- H2O [cytosol] + ATP [cytosol] + Spermidine [extracellular space] -> Phosphate [cytosol] + H+ [cytosol] + ADP [cytosol] + Spermidine [cytosol]. spermidine transport via ABC system (EC 3.6.3.31), encoded by NZ_CP004387_1_779925_781001. MetaNetX MNXR104494.
- Putrescine [cytosol] + H+ [extracellular space] -> H+ [cytosol] + Putrescine [extracellular space]. putrescine transport in via proton antiport, irreversible, no gene assigned.
- H2O [cytosol] + ATP [cytosol] + Co2+ [extracellular space] -> Phosphate [cytosol] + H+ [cytosol] + ADP [cytosol] + Co2+ [cytosol]. Cobalt-ABC transport, encoded by NZ_CP004387_1_2681739_2679949 or NZ_CP004387_1_3217452_3219560.
- H2O [cytosol] + ATP [cytosol] + Co2+ [cytosol] -> Phosphate [cytosol] + H+ [cytosol] + ADP [cytosol] + Co2+ [extracellular space]. Cobalt (Co+2) ABC transporter (periplasm), encoded by NZ_CP004387_1_2681739_2679949 or NZ_CP004387_1_3217452_3219560.
- Co2+ [cytosol] + 2 H+ [extracellular space] <-> 2 H+ [cytosol] + Co2+ [extracellular space]. cobalt (Co+2) transport out via proton antiport (periplasm), encoded by NZ_CP004387_1_1751334_1748257.
- H2O [cytosol] + ATP [cytosol] + L-Arabinose [extracellular space] -> Phosphate [cytosol] + H+ [cytosol] + ADP [cytosol] + L-Arabinose [cytosol]. L-arabinose transport via ABC system, encoded by NZ_CP004387_1_779925_781001.
- L-Arabinose [extracellular space] + H+ [extracellular space] <-> H+ [cytosol] + L-Arabinose [cytosol]. L-arabinose transport via proton symport, encoded by NZ_CP004387_1_2862982_2861597 or NZ_CP004387_1_2881211_2882266.
- L-Arabinose [cytosol] + H+ [extracellular space] -> H+ [cytosol] + L-Arabinose [extracellular space]. L-arabinose transport via proton antiport (periplasm), encoded by NZ_CP004387_1_2862982_2861597 or NZ_CP004387_1_2881211_2882266.
- H2O [cytosol] + ATP [cytosol] + Ni2+ [extracellular space] -> Phosphate [cytosol] + H+ [cytosol] + ADP [cytosol] + Ni2+ [cytosol]. nickel transport via ABC system (EC 3.6.3.24, 7.2.2.i), encoded by NZ_CP004387_1_2184304_2185383 or NZ_CP004387_1_2681739_2679949 or NZ_CP004387_1_3217203_3219557 or NZ_CP004387_1_3666445_3667443.
- H2O [cytosol] + ATP [cytosol] + Ni2+ [cytosol] -> Phosphate [cytosol] + H+ [cytosol] + ADP [cytosol] + Ni2+ [extracellular space]. Nickle (Ni+2) ABC transporter (periplasm), encoded by NZ_CP004387_1_2184304_2185383 or NZ_CP004387_1_2681739_2679949 or NZ_CP004387_1_3217203_3219557 or NZ_CP004387_1_3666445_3667443.
- Ni2+ [cytosol] + 2 H+ [extracellular space] <-> 2 H+ [cytosol] + Ni2+ [extracellular space]. nickle (Ni+2) transport out via proton antiport (periplasm), encoded by NZ_CP004387_1_1657593_1656271 or NZ_CP004387_1_1751334_1748257.
- Na+ [extracellular space] + L-Glutamine [extracellular space] <-> L-Glutamine [cytosol] + Na+ [cytosol]. Na+ Glutamine symporter, encoded by NZ_CP004387_1_1054827_1053490 or NZ_CP004387_1_677916_679343.
- H+ [extracellular space] + L-Glutamine [extracellular space] <-> H+ [cytosol] + L-Glutamine [cytosol]. L-glutamine reversible transport via proton symport, encoded by NZ_CP004387_1_1054827_1053490 or NZ_CP004387_1_677916_679343.
One subsystem of Lactobacillus parafarraginis DSM 18390 = JCM 14109 (Tjmoutinho/Lactobacillus), a genome-scale metabolic model of Lentilactobacillus parafarraginis DSM 18390 = JCM 14109: 20 reactions and 21 genes.
The model file names no subsystems; reactions are grouped by the subsystem or pathway that their identifiers have in BiGG, VMH, KEGG or MetaCyc.

1. Creatinine iminohydrolase, EC 3.5.4.1, 3.5.4.21
   H2O + H+ + Creatinine <=> NH3 + N-Methylhydantoin  (cytosol)
   Genes: 1423786_._3_._peg_._363

2. 1-Pyrroline-4-hydroxy-2-carboxylate aminohydrolase (decyclizing), EC 3.5.4.22
   NH3 + 2,5-Dioxopentanoate => H2O + H+ + 1-Pyrroline-4-hydroxy-2-carboxylate  (cytosol)
   Genes: 1423786_._3_._peg_._360

3. gamma-glutamyl-gamma aminobutyric acid dehydrogenase, EC 1.2.1.-
   H2O + NADP + gamma-glutamyl-gamma-butyraldehyde => NADPH + 2 H+ + gamma-Glutamyl-GABA  (cytosol)
   Genes: 1423786_._3_._peg_._2112

4. L-Arginine iminohydrolase, EC 3.5.3.6
   H2O + L-Arginine => NH3 + Citrulline  (cytosol)
   Genes: 1423786_._3_._peg_._2354 or 1423786_._3_._peg_._2354

5. N2-Acetyl-L-ornithine:2-oxoglutarate aminotransferase, EC 2.6.1.11
   2-Oxoglutarate + N-Acetylornithine <=> L-Glutamate + 2-Acetamido-5-oxopentanoate  (cytosol)
   Genes: 1423786_._3_._peg_._2911 or 1423786_._3_._peg_._2912

6. ATP:L-glutamate 5-phosphotransferase, EC 2.7.2.11
   ATP + L-Glutamate <=> ADP + L-Glutamyl 5-phosphate  (cytosol)
   Genes: 1423786_._3_._peg_._1267 or 1423786_._3_._peg_._1268

7. L-glutamate-5-semialdehyde:NADP+ 5-oxidoreductase (phosphorylating), EC 1.2.1.41
   NADPH + H+ + L-Glutamyl 5-phosphate => NADP + Phosphate + L-Glutamate5-semialdehyde  (cytosol)
   Genes: 1423786_._3_._peg_._1266

8. L-glutamate 5-semialdehyde dehydratase (spontaneous)
   L-Glutamate5-semialdehyde => H2O + H+ + 1-Pyrroline-5-carboxylate  (cytosol)

9. Acetyl-CoA:L-glutamate N-acetyltransferase, EC 2.3.1.1
   Acetyl-CoA + L-Glutamate => CoA + H+ + N-Acetyl-L-glutamate  (cytosol)
   Genes: 1423786_._3_._peg_._2914 or 1423786_._3_._peg_._2915

10. N2-Acetyl-L-ornithine:L-glutamate N-acetyltransferase, EC 2.3.1.35
   L-Glutamate + N-Acetylornithine <=> Ornithine + N-Acetyl-L-glutamate  (cytosol)
   Genes: 1423786_._3_._peg_._2914 or 1423786_._3_._peg_._2915

11. L-ornithine carboxy-lyase (putrescine-forming), EC 4.1.1.17
   Ornithine + H+ => CO2 + Putrescine  (cytosol)
   Genes: 1423786_._3_._peg_._2103

12. Carbamoyl-phosphate:L-ornithine carbamoyltransferase, EC 2.1.3.3
   Ornithine + Carbamoylphosphate => Phosphate + H+ + Citrulline  (cytosol)
   Genes: 1423786_._3_._peg_._2470

13. ATP:N-acetyl-L-glutamate 5-phosphotransferase, EC 2.7.2.8
   ATP + N-Acetyl-L-glutamate <=> ADP + n-acetylglutamyl-phosphate  (cytosol)
   Genes: 1423786_._3_._peg_._2913 or 1423786_._3_._peg_._2913

14. N-acetyl-L-glutamate-5-semialdehyde:NADP+ 5-oxidoreductase (phosphrylating), EC 1.2.1.38
   NADPH + H+ + n-acetylglutamyl-phosphate => NADP + Phosphate + 2-Acetamido-5-oxopentanoate  (cytosol)
   Genes: 1423786_._3_._peg_._2916

15. 4-Guanidinobutanamide amidohydrolase, EC 3.5.1.4
   H2O + 4-Guanidinobutanamide => NH3 + 4-Guanidinobutanoate  (cytosol)
   Genes: 1423786_._3_._peg_._2432

16. 4-Guanidinobutanoate amidinohydrolase, EC 3.5.3.7
   H2O + 4-Guanidinobutanoate <=> Urea + GABA  (cytosol)
   Genes: 1423786_._3_._peg_._1202 or 1423786_._3_._peg_._1203

17. 4-Aminobutyraldehyde:NAD+ oxidoreductase, EC 1.2.1.3
   H2O + NADP + 4-Aminobutanal => NADPH + 2 H+ + GABA  (cytosol)
   Genes: 1423786_._3_._peg_._1578

18. 4-aminobutanal:NAD+ 1-oxidoreductase, EC 1.2.1.-, 1.2.1.19, 1.2.1.3
   H2O + NAD + 4-Aminobutanal => NADH + 2 H+ + GABA  (cytosol)
   Genes: 1423786_._3_._peg_._1578 or 1423786_._3_._peg_._2112 or (1423786_._3_._peg_._2717 or 1423786_._3_._peg_._3025)

19. rxn05126, EC 1.2.1.-
   H2O + NAD + gamma-glutamyl-gamma-butyraldehyde => NADH + 2 H+ + gamma-Glutamyl-GABA  (cytosol)
   Genes: 1423786_._3_._peg_._2112

20. N2-succinyl-L-arginine iminohydrolase (decarboxylating), EC 2.6.1.69, 3.5.3.23
   2 H2O + 2 H+ + N2-Succinyl-L-arginine => CO2 + 2 NH3 + N2-Succinyl-L-ornithine  (cytosol)
   Genes: 1423786_._3_._peg_._2354

Genes: 1423786_._3_._peg_._1267, 1423786_._3_._peg_._1268, 1423786_._3_._peg_._2914, 1423786_._3_._peg_._2915, 1423786_._3_._peg_._363, 1423786_._3_._peg_._2103, 1423786_._3_._peg_._360, 1423786_._3_._peg_._2112, 1423786_._3_._peg_._2354, 1423786_._3_._peg_._2911, 1423786_._3_._peg_._2912, 1423786_._3_._peg_._2432, 1423786_._3_._peg_._1202, 1423786_._3_._peg_._1203, 1423786_._3_._peg_._2913, 1423786_._3_._peg_._1578, 1423786_._3_._peg_._2717, 1423786_._3_._peg_._3025, 1423786_._3_._peg_._1266, 1423786_._3_._peg_._2916, 1423786_._3_._peg_._2470

Subsystem: Arginine and proline metabolism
##############################
__Work required__
Please copy, exactly and with nothing else, the lines above beginning at the line that has "7. L-glutamate-5-semialdehyde:NADP+ 5-oxidoreductase" and ending with the line that has "Acetyl-CoA + L-Glutamate".

__Solution to this problem__
7. L-glutamate-5-semialdehyde:NADP+ 5-oxidoreductase (phosphorylating), EC 1.2.1.41
   NADPH + H+ + L-Glutamyl 5-phosphate => NADP + Phosphate + L-Glutamate5-semialdehyde  (cytosol)
   Genes: 1423786_._3_._peg_._1266

8. L-glutamate 5-semialdehyde dehydratase (spontaneous)
   L-Glutamate5-semialdehyde => H2O + H+ + 1-Pyrroline-5-carboxylate  (cytosol)

9. Acetyl-CoA:L-glutamate N-acetyltransferase, EC 2.3.1.1
   Acetyl-CoA + L-Glutamate => CoA + H+ + N-Acetyl-L-glutamate  (cytosol)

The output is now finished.